How to raise a 410 error in Django

不羁岁月 提交于 2019-12-21 03:54:10

问题


I'd like to return 410 errors at for some of my Django pages instead of returning 404s. Basically, instead of calling raise Http404('some error message'), I would like to instead call raise Http410('some error message') shortcut.

I am confused because in django.http, the function Http404 is simply:

class Http404(Exception):
    pass

So if I do the same thing and create my Http410 function, I would assume it would look like:

class Http410(Exception):
    pass

However, doing this returns the exception but serves up a 500 error page. How do I recreate the magic of the Http404 exception? I should note, I need to raise the exception from my models (not views) so I can't just return an HttpResponseGone.

Thanks in advance!

Update: I am fully aware of HttpResponseGone and mentioned this in my original question. I already know how to return this in my views. My question is: How do you raise an Http 410 exception similarly to how you raise an Http 404 exception?
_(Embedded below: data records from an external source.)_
One subsystem of AGORA2 Lachnospira multipara ATCC 19207, a genome-scale metabolic model of Lachnospira multipara ATCC 19207, version 2.01: 24 reactions and 17 genes.
Reactions are grouped by the subsystem they have in other AGORA2 strains.

- chorismate + L-glutamine -> 4-amino-4-deoxychorismate + L-glutamate in the cytoplasm. 4-amino-4-deoxychorismate synthase (EC 2.6.1.85), encoded by g.209041.CDS.749. MetaNetX MNXR30623.
- ATP + Dihydropteroate + L-glutamate -> ADP + 7,8-Dihydrofolate + H+ + phosphate in the cytoplasm. dihydrofolate synthase (EC 6.3.2.12), encoded by (g.209041.CDS.73 or g.209041.CDS.1543) and (g.209041.CDS.73 or g.209041.CDS.1543). MetaNetX MNXR32670.
- 7,8-Dihydrofolate + NADP+ <-> Folate + NADPH in the cytoplasm. dihydrofolate reductase (EC 1.5.1.3), encoded by g.209041.CDS.895. MetaNetX MNXR2269.
- 7,8-Dihydrofolate + H+ + NADPH <-> NADP+ + 5,6,7,8-Tetrahydrofolate in the cytoplasm. Dihydrofolate Reductase (EC 1.5.1.3), encoded by g.209041.CDS.895. Rhea 15012; KEGG R00939; MetaNetX MNXR97401.
- ATP + L-glutamate + 5,6,7,8-Tetrahydrofolate -> ADP + H+ + phosphate + Tetrahydrofolyl-[Glu](2) in the cytoplasm. TetrahydrofolateL-glutamate gamma-ligase (ADP-forming) (EC 6.3.2.17), encoded by (g.209041.CDS.1543 or g.209041.CDS.73) and (g.209041.CDS.73 or g.209041.CDS.1543). MetaNetX MNXR82872.
- ATP + Formate + 5,6,7,8-Tetrahydrofolate -> 10-Formyltetrahydrofolate + ADP + phosphate in the cytoplasm. Formate-Tetrahydrofolate Ligase (EC 6.3.2.17), encoded by g.209041.CDS.2174. MetaNetX MNXR2319.
- 10-Formyltetrahydrofolate + ATP + 4 L-glutamate -> 10-formyltetrahydrofolate-[Glu](5) + ADP + 3 H2O + H+ + phosphate in the cytoplasm. Folylpolyglutamate Synthetase (10Fthf) (EC 6.3.2.17), encoded by (g.209041.CDS.73 or g.209041.CDS.1543) and (g.209041.CDS.73 or g.209041.CDS.1543). MetaNetX MNXR81305.
- H2O + 5,10-Methenyltetrahydrofolate <-> 10-Formyltetrahydrofolate + H+ in the cytoplasm. Methenyltetrahydrofolate Cyclohydrolase (EC 3.5.4.9), encoded by g.209041.CDS.2174 or (g.209041.CDS.2139 and g.209041.CDS.2139). Rhea 23703; KEGG R01655; MetaNetX MNXR101748.
- 5-Formiminotetrahydrofolate + L-glutamate <-> N-Formimidoyl-L-glutamate + H+ + 5,6,7,8-Tetrahydrofolate in the cytoplasm. Glutamate formiminotransferase (EC 2.1.2.5) @ Glutamate formyltransferase, encoded by g.209041.CDS.2155. MetaNetX MNXR32839.
- Glycine + NAD+ + 5,6,7,8-Tetrahydrofolate -> CO2 + 5,10-Methylenetetrahydrofolate + NADH + Ammonium in the cytoplasm. Glycine Cleavage System (EC 2.1.2.10), encoded by g.209041.CDS.154. MetaNetX MNXR83036.
- 5-Methyltetrahydrofolate + NADP+ <-> 2 H+ + 5,10-Methylenetetrahydrofolate + NADPH in the cytoplasm. methylenetetrahydrofolate reductase NADPH2 (EC 1.5.1.20), encoded by g.209041.CDS.585. MetaNetX MNXR3645.
- 5,10-Methylenetetrahydrofolate + NADP+ <-> 5,10-Methenyltetrahydrofolate + NADPH in the cytoplasm. Methylenetetrahydrofolate Dehydrogenase (NADP) (EC 1.5.1.5), encoded by g.209041.CDS.2139 and g.209041.CDS.2139. Rhea 22815; KEGG R01220; MetaNetX MNXR101749.
- 5-formyltetrahydrofolate(2-) + H+ <-> H2O + 5,10-Methenyltetrahydrofolate in the cytoplasm. aminomethyltransferase, encoded by g.209041.CDS.154. MetaNetX MNXR2272.
- 5-Formiminotetrahydrofolate + 2 H+ <-> 5,10-Methenyltetrahydrofolate + Ammonium in the cytoplasm. Formiminotetrahydrofolate Cyclodeaminase (Ec 4.3.1.4) (EC 3.2.1.18), encoded by g.209041.CDS.2334. MetaNetX MNXR82885.
- 7,8-dihydroneopterin 3-triphosphate(4-) + 3 H2O -> Dihydroneopterin + 2 H+ + 3 phosphate in the cytoplasm. alkaline phosphatase (Dihydroneopterin) (EC 3.1.3.1), encoded by g.209041.CDS.1369. MetaNetX MNXR603.
- meso-2,6-Diaminoheptanedioate + H2O + NADP+ <-> H+ + L-2-Amino-6-oxopimelate + NADPH + Ammonium in the cytoplasm. Meso-diaminopimelate D-dehydrogenase (EC 1.4.1.16), encoded by g.209041.CDS.989. MetaNetX MNXR93769.
- 2-Amino-4-hydroxy-6-hydroxymethyl-7,8-dihydropteridine + 4-Aminobenzoate -> Dihydropteroate + H2O in the cytoplasm. dihydropteroate synthase (EC 2.5.1.15), encoded by g.209041.CDS.1916. MetaNetX MNXR1587.
- 5-formyltetrahydrofolate(2-) + ATP -> ADP + 5,10-Methenyltetrahydrofolate + phosphate in the cytoplasm. 5-Formethyltetrahydrofolate Cyclo-Ligase (EC 6.3.3.2), encoded by g.209041.CDS.340. Rhea 10491; KEGG R02301; MetaNetX MNXR99668.
- 2-Amino-4-hydroxy-6-hydroxymethyl-7,8-dihydropteridine + ATP -> 2-Amino-4-hydroxy-6-hydroxymethyl-7,8-dihydropteridine diphosphate + AMP + H+ in the cytoplasm. 2-amino-4-hydroxy-6-hydroxymethyldihydropteridine diphosphokinase (EC 2.7.6.3), encoded by g.209041.CDS.979. MetaNetX MNXR55638.
- 2-Amino-4-hydroxy-6-hydroxymethyl-7,8-dihydropteridine diphosphate + 4-Aminobenzoate -> Dihydropteroate + Diphosphate in the cytoplasm. dihydropteroate synthase (EC 2.5.1.15), encoded by g.209041.CDS.1916. MetaNetX MNXR69004.
- GTP + H2O -> Formamidopyrimidine nucleoside triphosphate in the cytoplasm. GTP 7, 8-8, 9-Dihydrolase (EC 3.5.4.16), encoded by g.209041.CDS.1238 or g.209041.CDS.1741. MetaNetX MNXR2834.
- Formamidopyrimidine nucleoside triphosphate + H2O -> 2,5-Diaminopyrimidine nucleoside triphosphate + Formate + H+ in the cytoplasm. Formamidopyrimidine Nucleoside Triphosphate 7, 8-8, 9-Dihydrolase (EC 3.5.4.16), encoded by g.209041.CDS.1238 or g.209041.CDS.1741. MetaNetX MNXR85297.
- 2,5-Diaminopyrimidine nucleoside triphosphate -> 2,5-Diamino-6-(5-triphosphoryl-3,4-trihydroxy-2-oxopentyl)- amino-4-oxopyrimidine in the cytoplasm. GTP 7, 8-8, 9-Dihydrolase (EC 3.5.4.16), encoded by g.209041.CDS.1238 or g.209041.CDS.1741. MetaNetX MNXR74388.
- 7,8-dihydroneopterin 3-triphosphate(4-) + H2O -> 2,5-Diamino-6-(5-triphosphoryl-3,4-trihydroxy-2-oxopentyl)- amino-4-oxopyrimidine in the cytoplasm. 2-Amino-4-Hydroxy-6- (Erythro-1, 2, 3-Trihydroxypropyl) Dihydropteridine Triphosphate 7, 8-8, 9-Dihydrolase (EC 3.5.4.16), encoded by g.209041.CDS.1238 or g.209041.CDS.1741. MetaNetX MNXR74304.

Genes: g.209041.CDS.749, g.209041.CDS.1369, g.209041.CDS.989, g.209041.CDS.895, g.209041.CDS.73, g.209041.CDS.1543, g.209041.CDS.1916, g.209041.CDS.154, g.209041.CDS.2334, g.209041.CDS.340, g.209041.CDS.2174, g.209041.CDS.2155, g.209041.CDS.979, g.209041.CDS.585, g.209041.CDS.2139, g.209041.CDS.1238, g.209041.CDS.1741

Subsystem: Folate metabolism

I want to be able to raise this exception anywhere, not just in my views. Thanks!


回答1:


Django does not include a mechanism for this because gone should be normal workflow, not an error condition, but if you want to not treat it as a return response, and as an exception, just implement a middleware.

class MyGoneMiddleware(object):
    def process_exception(self, request, exception):
        if isinstance(exception, Http410):
            return HttpResponseGone("Gone!")
        return None



回答2:


from django.http import HttpResponse
return HttpResponse(status=410)



回答3:


Return a HttpResponseGone, a subclass of HttpResponse, in your view handler.